■ WHAT IS BEING ASKED: If a line in the records below contains the word "basal", copy it out.

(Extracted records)
A KEGG organism pathway
Organism: Marisediminicola antarctica (Prokaryotes > Bacteria > Actinomycetota > Marisediminicola)

Genes:
BHD05_02215: flagellar hook-basal body complex protein FliE [K02408]
BHD05_02220: flagellar M-ring protein FliF [K02409]
BHD05_02225: flagellar motor switch protein FliG [K02410]
BHD05_02230: hypothetical protein [K02411]
BHD05_02235: EscN/YscN/HrcN family type III secretion system ATPase [K02412; EC 7.4.2.8]
BHD05_02240: hypothetical protein [K02413]
BHD05_02275: hypothetical protein [K02416]
BHD05_02280: flagellar motor switch protein FliN [K02417]
BHD05_02285: flagellar biosynthetic protein FliO [K02418]
BHD05_02290: flagellar biosynthetic protein FliP [K02419]
fliQ (BHD05_02295): flagellar export apparatus protein FliQ [K02420]
BHD05_02300: flagellar biosynthetic protein FliR [K02421]
flhA (BHD05_02310): EscV/YscV/HrcV family type III secretion system export apparatus protein [K02400]
BHD05_02305: type III secretion protein [K02401]
BHD05_02205: flagellar biosynthesis protein FlgB [K02387]
BHD05_02210: flagellar basal-body rod protein FlgC [K02388]
BHD05_02250: flagellar hook capping protein [K02389]
BHD05_02255: flagellar hook protein [K02390]
BHD05_02170: flagellar hook-associated protein FlgK [K02396]
BHD05_02165: flagellar hook-associated protein 3 [K02397]
BHD05_02185: flagellin [K02406]
BHD05_02190: flagellar hook-associated protein [K02407]
BHD05_02195: flagellar export chaperone FliS [K02422]
BHD05_02265: flagellar motor protein MotA [K02556]
BHD05_02270: hypothetical protein [K02557]
BHD05_02930: polar amino acid ABC transporter substrate-binding protein [K02424]
BHD05_10005: RNA polymerase sigma factor [K03086]
BHD05_02180: flagellar biosynthesis protein FliA [K02405]

Name of this pathway: Flagellar assembly - Marisediminicola antarctica
KEGG pathway mant02040
Class: Cellular Processes > Cell motility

■ RESPONSE TO THE EXERCISE:
BHD05_02215: flagellar hook-basal body complex protein FliE [K02408]
BHD05_02210: flagellar basal-body rod protein FlgC [K02388]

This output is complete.